[[ Data provided, beginning ]]

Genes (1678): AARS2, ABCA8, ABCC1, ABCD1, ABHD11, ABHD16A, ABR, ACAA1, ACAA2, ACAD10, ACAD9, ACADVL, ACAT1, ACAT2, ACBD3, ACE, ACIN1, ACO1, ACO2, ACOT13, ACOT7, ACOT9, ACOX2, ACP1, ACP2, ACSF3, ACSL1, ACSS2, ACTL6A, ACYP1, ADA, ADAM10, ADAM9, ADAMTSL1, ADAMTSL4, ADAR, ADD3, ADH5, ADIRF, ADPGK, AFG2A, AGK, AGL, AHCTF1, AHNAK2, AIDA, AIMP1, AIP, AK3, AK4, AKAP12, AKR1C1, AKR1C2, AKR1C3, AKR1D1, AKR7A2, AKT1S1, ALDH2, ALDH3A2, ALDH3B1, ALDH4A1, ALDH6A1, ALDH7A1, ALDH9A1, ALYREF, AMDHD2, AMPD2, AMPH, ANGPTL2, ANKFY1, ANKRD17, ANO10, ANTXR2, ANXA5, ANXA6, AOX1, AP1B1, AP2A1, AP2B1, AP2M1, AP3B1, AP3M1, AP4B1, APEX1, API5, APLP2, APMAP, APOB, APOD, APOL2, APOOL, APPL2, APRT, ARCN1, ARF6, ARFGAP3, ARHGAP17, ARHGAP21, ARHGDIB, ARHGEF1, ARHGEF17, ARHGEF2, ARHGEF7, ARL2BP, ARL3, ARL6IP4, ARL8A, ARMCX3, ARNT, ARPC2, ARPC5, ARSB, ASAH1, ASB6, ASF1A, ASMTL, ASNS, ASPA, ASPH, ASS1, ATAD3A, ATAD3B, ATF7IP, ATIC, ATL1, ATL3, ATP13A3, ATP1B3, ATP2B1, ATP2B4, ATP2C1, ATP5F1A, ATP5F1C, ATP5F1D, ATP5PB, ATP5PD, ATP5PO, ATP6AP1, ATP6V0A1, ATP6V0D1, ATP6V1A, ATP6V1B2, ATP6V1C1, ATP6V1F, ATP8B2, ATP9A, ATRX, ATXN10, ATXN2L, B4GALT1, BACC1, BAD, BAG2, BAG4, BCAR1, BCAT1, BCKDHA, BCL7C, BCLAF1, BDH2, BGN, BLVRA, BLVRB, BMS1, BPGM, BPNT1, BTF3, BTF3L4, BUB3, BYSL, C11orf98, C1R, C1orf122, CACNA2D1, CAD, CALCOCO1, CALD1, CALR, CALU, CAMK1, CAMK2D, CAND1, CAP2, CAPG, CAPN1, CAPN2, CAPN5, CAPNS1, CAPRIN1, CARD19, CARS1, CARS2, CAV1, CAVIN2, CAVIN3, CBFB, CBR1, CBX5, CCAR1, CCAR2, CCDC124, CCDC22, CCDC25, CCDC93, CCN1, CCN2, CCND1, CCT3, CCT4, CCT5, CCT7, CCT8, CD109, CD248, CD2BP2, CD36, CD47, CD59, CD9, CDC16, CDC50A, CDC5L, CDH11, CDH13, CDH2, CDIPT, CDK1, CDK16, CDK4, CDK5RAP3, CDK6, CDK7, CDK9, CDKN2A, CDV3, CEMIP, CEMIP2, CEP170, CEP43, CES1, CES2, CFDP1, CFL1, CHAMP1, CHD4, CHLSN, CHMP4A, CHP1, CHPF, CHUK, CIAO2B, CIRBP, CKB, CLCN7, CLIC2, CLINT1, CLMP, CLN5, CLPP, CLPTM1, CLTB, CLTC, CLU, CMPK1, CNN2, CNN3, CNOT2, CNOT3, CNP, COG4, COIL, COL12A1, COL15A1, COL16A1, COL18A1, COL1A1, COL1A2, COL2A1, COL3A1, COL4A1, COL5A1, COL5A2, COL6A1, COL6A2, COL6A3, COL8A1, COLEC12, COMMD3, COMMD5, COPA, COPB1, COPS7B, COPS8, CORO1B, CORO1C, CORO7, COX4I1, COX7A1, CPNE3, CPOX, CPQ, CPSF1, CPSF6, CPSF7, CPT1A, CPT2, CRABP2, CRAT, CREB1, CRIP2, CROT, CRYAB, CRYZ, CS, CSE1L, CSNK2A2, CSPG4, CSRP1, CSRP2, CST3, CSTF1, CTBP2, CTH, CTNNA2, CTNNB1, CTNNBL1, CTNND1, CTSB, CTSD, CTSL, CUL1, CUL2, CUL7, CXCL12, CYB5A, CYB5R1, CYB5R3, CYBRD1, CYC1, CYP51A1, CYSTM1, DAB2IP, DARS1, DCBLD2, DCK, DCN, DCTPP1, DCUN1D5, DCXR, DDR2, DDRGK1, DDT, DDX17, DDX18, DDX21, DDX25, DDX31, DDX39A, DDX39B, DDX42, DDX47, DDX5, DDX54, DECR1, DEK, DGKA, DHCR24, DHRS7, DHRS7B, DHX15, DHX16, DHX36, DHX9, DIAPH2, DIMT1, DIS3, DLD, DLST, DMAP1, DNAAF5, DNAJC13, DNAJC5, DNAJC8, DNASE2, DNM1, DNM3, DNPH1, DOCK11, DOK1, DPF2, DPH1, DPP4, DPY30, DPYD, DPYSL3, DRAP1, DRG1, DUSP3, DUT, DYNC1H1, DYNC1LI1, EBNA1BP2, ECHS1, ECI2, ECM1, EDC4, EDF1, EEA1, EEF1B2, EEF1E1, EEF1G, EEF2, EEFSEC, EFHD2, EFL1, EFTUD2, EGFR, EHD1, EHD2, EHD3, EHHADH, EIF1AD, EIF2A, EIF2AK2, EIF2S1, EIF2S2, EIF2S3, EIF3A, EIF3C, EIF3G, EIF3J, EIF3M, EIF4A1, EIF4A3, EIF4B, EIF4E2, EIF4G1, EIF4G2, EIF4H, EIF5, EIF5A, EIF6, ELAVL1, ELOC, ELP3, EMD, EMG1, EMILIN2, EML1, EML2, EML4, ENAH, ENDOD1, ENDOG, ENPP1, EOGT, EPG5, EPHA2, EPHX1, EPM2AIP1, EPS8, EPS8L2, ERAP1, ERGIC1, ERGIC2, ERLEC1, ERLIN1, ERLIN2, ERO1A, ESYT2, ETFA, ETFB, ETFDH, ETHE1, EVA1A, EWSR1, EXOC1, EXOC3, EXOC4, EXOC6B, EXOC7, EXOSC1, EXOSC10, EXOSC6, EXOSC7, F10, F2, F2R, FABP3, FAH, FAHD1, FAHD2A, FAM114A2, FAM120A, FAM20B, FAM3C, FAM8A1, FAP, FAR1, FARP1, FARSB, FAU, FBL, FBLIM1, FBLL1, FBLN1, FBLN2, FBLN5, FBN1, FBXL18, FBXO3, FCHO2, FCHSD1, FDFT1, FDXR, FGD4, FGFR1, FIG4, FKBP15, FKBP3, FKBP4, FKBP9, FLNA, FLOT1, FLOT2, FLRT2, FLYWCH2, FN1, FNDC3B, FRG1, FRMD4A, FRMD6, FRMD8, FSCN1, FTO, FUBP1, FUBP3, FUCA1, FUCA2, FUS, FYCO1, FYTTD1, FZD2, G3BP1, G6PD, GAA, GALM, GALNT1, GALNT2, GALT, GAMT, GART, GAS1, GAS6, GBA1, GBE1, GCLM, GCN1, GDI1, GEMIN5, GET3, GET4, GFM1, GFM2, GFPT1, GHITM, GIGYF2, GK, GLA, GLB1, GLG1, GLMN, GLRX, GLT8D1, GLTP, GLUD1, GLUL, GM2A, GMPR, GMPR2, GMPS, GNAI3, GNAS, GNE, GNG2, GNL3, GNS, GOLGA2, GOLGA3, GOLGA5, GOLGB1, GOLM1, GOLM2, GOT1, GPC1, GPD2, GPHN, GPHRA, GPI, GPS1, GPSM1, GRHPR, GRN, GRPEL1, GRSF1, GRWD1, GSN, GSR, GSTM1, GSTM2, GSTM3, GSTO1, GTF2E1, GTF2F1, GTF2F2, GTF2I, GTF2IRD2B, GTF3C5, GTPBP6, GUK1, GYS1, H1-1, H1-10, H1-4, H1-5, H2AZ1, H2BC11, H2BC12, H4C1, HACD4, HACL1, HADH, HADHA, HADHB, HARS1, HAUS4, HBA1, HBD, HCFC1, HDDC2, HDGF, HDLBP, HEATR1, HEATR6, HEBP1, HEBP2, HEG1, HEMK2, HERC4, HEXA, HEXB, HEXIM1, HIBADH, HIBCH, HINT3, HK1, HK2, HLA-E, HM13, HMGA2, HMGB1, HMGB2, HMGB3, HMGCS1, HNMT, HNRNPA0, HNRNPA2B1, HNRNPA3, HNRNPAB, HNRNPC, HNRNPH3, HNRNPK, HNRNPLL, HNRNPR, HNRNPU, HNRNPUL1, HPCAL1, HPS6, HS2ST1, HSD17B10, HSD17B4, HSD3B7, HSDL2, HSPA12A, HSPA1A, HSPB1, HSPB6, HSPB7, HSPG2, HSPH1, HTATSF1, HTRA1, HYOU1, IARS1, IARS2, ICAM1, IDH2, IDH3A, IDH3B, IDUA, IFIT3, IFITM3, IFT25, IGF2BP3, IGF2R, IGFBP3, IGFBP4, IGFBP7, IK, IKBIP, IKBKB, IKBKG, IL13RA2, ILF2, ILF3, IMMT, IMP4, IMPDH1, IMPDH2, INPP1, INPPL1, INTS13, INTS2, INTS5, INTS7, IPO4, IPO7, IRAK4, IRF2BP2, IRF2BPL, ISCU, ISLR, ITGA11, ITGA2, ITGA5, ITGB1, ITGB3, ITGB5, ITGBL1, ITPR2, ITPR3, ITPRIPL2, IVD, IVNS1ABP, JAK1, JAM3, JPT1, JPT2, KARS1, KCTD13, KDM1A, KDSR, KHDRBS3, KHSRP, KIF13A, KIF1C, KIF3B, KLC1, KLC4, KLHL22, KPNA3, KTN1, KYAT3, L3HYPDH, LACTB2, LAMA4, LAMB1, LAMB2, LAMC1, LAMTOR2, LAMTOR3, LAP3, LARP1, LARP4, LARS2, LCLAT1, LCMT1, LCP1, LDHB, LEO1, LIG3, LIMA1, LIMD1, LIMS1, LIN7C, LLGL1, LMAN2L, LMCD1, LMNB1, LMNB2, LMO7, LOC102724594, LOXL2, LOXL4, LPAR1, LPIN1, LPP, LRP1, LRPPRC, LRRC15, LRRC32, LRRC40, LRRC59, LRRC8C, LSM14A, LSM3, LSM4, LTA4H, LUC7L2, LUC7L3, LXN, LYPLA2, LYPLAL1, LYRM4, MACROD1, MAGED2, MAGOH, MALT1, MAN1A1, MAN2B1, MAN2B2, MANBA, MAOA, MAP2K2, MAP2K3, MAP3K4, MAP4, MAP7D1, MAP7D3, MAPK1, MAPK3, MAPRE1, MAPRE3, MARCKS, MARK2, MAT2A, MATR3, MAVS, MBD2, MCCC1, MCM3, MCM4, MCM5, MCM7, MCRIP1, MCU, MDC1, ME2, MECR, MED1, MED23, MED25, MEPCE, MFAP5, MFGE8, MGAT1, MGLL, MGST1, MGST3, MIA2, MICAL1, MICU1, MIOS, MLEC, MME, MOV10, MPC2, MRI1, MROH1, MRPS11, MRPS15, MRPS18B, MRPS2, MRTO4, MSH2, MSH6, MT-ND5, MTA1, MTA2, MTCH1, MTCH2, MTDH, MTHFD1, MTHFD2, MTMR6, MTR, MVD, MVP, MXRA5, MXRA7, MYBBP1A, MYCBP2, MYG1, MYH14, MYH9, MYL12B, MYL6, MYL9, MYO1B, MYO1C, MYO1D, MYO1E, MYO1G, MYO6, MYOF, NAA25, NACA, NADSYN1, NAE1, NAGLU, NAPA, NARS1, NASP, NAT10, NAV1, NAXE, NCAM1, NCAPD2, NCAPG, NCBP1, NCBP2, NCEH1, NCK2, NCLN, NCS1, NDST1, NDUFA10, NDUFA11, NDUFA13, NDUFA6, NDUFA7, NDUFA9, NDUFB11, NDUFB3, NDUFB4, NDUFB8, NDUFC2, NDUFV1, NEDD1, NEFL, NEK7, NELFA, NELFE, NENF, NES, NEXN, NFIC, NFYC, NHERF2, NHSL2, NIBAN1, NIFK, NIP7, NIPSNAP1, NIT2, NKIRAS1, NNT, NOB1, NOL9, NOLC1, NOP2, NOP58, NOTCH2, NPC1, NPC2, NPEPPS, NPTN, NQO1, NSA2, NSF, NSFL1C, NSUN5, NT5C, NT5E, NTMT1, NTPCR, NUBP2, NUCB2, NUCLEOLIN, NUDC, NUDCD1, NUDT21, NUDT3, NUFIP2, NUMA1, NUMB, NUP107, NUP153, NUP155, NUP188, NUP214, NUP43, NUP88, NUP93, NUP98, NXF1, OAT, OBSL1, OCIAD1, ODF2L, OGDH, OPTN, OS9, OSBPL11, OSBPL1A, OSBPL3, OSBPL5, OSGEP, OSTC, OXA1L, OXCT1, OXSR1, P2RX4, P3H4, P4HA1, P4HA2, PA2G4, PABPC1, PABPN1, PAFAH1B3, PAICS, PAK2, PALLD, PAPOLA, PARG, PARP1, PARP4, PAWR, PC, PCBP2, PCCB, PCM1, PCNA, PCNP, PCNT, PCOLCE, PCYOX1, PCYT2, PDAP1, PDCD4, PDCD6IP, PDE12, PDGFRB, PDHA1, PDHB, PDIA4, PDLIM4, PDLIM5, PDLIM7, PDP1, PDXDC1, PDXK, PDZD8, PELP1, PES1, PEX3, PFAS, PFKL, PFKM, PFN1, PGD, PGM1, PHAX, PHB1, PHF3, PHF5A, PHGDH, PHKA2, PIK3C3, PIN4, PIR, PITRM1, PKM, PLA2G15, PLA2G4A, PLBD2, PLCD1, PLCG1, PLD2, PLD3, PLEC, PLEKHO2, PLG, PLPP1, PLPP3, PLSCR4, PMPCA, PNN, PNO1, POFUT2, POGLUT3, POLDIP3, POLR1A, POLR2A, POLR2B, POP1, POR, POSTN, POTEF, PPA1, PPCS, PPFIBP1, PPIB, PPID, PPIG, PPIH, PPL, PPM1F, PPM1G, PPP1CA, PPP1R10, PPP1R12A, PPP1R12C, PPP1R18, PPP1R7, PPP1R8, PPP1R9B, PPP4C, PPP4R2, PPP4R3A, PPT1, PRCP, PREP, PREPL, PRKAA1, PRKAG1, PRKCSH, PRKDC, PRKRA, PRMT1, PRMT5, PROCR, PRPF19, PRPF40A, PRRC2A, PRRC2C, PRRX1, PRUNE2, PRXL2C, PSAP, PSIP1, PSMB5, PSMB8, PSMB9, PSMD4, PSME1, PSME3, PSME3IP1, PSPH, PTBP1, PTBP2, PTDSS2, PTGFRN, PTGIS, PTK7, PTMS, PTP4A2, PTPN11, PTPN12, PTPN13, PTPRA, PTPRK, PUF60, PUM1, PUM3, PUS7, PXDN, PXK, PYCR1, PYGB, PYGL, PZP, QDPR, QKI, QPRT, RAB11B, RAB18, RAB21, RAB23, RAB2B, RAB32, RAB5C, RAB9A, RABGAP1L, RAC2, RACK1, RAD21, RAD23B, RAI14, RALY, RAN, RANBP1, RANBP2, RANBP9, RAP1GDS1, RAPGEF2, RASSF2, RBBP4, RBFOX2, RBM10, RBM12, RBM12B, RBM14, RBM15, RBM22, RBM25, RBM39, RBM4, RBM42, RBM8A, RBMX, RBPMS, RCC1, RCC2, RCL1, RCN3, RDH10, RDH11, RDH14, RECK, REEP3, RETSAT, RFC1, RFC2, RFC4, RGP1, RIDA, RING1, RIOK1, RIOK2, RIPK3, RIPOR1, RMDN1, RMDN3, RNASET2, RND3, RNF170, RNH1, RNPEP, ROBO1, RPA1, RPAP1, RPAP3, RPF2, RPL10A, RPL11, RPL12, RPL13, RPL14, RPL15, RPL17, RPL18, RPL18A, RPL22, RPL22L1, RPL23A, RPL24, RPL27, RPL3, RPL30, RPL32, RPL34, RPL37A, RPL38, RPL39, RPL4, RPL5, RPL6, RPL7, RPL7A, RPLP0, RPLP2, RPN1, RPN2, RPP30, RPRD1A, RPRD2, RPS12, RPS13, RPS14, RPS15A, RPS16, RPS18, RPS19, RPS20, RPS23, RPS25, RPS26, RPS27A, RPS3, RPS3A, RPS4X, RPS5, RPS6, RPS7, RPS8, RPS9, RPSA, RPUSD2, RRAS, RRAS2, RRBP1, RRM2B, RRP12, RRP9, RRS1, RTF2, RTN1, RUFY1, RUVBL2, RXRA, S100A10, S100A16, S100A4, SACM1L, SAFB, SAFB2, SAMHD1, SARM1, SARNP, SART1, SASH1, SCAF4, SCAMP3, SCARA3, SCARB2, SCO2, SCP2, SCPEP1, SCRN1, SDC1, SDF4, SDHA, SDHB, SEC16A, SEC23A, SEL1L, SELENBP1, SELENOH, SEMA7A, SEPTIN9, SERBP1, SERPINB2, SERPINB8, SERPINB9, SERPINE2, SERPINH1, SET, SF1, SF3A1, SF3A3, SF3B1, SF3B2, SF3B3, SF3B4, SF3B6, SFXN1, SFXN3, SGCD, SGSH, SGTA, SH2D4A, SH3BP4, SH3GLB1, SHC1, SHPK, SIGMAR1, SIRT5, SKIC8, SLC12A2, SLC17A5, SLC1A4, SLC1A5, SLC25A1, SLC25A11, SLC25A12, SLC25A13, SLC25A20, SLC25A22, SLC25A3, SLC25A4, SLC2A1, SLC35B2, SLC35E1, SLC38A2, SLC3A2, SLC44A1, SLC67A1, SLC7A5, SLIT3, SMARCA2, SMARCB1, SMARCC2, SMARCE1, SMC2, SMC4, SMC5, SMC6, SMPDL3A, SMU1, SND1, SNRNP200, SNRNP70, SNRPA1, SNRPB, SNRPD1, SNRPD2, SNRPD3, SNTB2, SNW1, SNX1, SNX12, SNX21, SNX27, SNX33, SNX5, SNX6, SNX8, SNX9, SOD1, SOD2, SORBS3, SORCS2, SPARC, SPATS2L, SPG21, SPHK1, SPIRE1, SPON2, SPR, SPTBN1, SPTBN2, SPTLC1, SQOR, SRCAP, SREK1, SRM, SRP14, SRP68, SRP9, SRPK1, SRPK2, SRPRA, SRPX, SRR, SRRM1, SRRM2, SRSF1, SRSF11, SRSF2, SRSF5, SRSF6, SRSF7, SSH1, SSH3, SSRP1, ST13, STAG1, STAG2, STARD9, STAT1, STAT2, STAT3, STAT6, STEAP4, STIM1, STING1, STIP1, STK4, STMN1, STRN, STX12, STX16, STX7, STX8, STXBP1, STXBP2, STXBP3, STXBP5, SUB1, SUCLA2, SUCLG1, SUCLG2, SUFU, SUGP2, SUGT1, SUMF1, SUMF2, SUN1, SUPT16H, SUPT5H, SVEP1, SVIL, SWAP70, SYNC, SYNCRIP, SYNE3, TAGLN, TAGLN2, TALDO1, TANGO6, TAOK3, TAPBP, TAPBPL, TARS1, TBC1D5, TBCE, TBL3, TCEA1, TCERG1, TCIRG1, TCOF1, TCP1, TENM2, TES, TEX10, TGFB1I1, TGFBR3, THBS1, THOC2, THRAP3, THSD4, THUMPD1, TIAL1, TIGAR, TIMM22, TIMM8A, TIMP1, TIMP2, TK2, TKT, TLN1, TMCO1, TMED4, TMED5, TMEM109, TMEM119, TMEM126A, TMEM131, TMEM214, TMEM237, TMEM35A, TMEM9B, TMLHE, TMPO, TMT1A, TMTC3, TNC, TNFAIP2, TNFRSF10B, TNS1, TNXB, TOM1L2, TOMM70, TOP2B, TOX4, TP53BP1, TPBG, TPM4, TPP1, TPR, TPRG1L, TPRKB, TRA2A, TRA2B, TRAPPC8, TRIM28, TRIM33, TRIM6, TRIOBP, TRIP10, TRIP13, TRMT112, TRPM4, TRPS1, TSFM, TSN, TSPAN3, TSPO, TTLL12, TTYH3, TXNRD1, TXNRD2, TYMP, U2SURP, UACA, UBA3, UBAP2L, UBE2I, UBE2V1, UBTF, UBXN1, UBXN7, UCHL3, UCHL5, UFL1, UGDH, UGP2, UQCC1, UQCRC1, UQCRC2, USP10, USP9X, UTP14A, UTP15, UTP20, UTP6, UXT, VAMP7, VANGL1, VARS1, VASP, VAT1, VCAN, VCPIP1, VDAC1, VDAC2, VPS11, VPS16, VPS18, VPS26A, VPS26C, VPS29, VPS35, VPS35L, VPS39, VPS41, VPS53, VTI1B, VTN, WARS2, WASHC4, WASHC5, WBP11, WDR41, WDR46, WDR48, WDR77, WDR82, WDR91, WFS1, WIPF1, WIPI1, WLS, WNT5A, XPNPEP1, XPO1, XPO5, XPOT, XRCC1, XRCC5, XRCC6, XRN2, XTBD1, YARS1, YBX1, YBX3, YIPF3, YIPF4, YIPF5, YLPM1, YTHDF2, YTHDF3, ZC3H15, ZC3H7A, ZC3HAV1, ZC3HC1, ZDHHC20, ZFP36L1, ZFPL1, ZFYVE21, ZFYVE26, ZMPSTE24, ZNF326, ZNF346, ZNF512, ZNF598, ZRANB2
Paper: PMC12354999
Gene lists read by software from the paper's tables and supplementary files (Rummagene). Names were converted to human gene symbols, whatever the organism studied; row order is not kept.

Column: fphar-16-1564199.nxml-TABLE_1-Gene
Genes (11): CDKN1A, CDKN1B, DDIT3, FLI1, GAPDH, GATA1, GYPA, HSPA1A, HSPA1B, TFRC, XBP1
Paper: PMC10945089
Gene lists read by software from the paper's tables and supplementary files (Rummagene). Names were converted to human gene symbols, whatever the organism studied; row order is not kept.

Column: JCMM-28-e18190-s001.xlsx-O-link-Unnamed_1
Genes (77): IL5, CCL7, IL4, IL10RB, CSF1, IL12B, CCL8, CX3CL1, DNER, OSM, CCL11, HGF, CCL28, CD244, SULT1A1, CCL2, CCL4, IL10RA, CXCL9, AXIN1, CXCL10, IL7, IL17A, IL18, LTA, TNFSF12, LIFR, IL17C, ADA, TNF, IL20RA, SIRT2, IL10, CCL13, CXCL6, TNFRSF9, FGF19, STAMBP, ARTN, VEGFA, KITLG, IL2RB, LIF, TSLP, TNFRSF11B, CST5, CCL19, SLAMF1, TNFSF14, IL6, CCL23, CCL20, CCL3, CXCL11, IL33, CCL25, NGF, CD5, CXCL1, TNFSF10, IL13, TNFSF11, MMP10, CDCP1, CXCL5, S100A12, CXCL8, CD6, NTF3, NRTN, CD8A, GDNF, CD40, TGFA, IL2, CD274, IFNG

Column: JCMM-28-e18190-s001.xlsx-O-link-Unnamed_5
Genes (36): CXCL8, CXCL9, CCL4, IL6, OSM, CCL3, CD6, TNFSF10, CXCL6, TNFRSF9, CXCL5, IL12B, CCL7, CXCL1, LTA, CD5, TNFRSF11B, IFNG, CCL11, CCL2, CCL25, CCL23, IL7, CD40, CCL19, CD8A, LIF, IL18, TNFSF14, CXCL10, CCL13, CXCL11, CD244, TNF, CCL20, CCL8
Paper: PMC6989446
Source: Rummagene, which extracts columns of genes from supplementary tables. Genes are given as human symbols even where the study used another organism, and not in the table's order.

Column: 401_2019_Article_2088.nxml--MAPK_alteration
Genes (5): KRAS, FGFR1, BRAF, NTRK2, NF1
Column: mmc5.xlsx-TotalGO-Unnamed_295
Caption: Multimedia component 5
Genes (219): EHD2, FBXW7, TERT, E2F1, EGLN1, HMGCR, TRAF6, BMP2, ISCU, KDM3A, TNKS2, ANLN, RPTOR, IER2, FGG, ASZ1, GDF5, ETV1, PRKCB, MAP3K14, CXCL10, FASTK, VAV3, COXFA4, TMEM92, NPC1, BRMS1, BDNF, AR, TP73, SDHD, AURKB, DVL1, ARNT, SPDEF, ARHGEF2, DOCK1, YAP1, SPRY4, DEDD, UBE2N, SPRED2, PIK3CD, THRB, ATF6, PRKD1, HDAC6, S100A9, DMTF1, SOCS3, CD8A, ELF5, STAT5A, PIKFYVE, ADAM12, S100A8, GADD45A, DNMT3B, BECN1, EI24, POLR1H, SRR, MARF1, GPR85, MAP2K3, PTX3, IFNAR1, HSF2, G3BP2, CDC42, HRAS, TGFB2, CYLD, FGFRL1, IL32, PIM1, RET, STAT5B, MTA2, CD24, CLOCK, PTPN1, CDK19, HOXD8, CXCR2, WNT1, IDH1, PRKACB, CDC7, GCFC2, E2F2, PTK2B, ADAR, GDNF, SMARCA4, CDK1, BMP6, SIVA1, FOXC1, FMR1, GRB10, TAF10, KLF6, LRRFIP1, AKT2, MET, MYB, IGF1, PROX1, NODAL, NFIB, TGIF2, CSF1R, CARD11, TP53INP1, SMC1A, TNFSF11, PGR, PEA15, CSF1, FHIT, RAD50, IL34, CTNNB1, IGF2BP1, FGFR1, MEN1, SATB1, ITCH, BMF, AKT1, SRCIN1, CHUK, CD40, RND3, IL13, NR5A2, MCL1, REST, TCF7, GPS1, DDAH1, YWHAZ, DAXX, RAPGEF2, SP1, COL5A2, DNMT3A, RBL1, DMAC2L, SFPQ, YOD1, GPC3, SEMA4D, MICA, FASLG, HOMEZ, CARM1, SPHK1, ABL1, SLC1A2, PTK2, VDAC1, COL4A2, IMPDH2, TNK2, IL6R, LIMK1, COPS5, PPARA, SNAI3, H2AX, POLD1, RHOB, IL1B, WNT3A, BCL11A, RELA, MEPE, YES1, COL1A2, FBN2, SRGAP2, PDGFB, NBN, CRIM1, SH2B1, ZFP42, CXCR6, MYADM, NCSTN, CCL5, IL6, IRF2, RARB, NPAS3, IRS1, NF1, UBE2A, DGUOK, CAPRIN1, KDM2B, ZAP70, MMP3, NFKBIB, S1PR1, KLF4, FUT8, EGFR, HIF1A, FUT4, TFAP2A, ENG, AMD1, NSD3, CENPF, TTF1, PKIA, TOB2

[[ Data provided, end ]]

Instructions for the task: An exact copy of the lines from the one with "Column: 401_2019_Article_2088.nxml--MAPK_alteration" through the last line of the listing is the whole answer.

Exercise output:
Column: 401_2019_Article_2088.nxml--MAPK_alteration
Genes (5): KRAS, FGFR1, BRAF, NTRK2, NF1
Column: mmc5.xlsx-TotalGO-Unnamed_295
Caption: Multimedia component 5
Genes (219): EHD2, FBXW7, TERT, E2F1, EGLN1, HMGCR, TRAF6, BMP2, ISCU, KDM3A, TNKS2, ANLN, RPTOR, IER2, FGG, ASZ1, GDF5, ETV1, PRKCB, MAP3K14, CXCL10, FASTK, VAV3, COXFA4, TMEM92, NPC1, BRMS1, BDNF, AR, TP73, SDHD, AURKB, DVL1, ARNT, SPDEF, ARHGEF2, DOCK1, YAP1, SPRY4, DEDD, UBE2N, SPRED2, PIK3CD, THRB, ATF6, PRKD1, HDAC6, S100A9, DMTF1, SOCS3, CD8A, ELF5, STAT5A, PIKFYVE, ADAM12, S100A8, GADD45A, DNMT3B, BECN1, EI24, POLR1H, SRR, MARF1, GPR85, MAP2K3, PTX3, IFNAR1, HSF2, G3BP2, CDC42, HRAS, TGFB2, CYLD, FGFRL1, IL32, PIM1, RET, STAT5B, MTA2, CD24, CLOCK, PTPN1, CDK19, HOXD8, CXCR2, WNT1, IDH1, PRKACB, CDC7, GCFC2, E2F2, PTK2B, ADAR, GDNF, SMARCA4, CDK1, BMP6, SIVA1, FOXC1, FMR1, GRB10, TAF10, KLF6, LRRFIP1, AKT2, MET, MYB, IGF1, PROX1, NODAL, NFIB, TGIF2, CSF1R, CARD11, TP53INP1, SMC1A, TNFSF11, PGR, PEA15, CSF1, FHIT, RAD50, IL34, CTNNB1, IGF2BP1, FGFR1, MEN1, SATB1, ITCH, BMF, AKT1, SRCIN1, CHUK, CD40, RND3, IL13, NR5A2, MCL1, REST, TCF7, GPS1, DDAH1, YWHAZ, DAXX, RAPGEF2, SP1, COL5A2, DNMT3A, RBL1, DMAC2L, SFPQ, YOD1, GPC3, SEMA4D, MICA, FASLG, HOMEZ, CARM1, SPHK1, ABL1, SLC1A2, PTK2, VDAC1, COL4A2, IMPDH2, TNK2, IL6R, LIMK1, COPS5, PPARA, SNAI3, H2AX, POLD1, RHOB, IL1B, WNT3A, BCL11A, RELA, MEPE, YES1, COL1A2, FBN2, SRGAP2, PDGFB, NBN, CRIM1, SH2B1, ZFP42, CXCR6, MYADM, NCSTN, CCL5, IL6, IRF2, RARB, NPAS3, IRS1, NF1, UBE2A, DGUOK, CAPRIN1, KDM2B, ZAP70, MMP3, NFKBIB, S1PR1, KLF4, FUT8, EGFR, HIF1A, FUT4, TFAP2A, ENG, AMD1, NSD3, CENPF, TTF1, PKIA, TOB2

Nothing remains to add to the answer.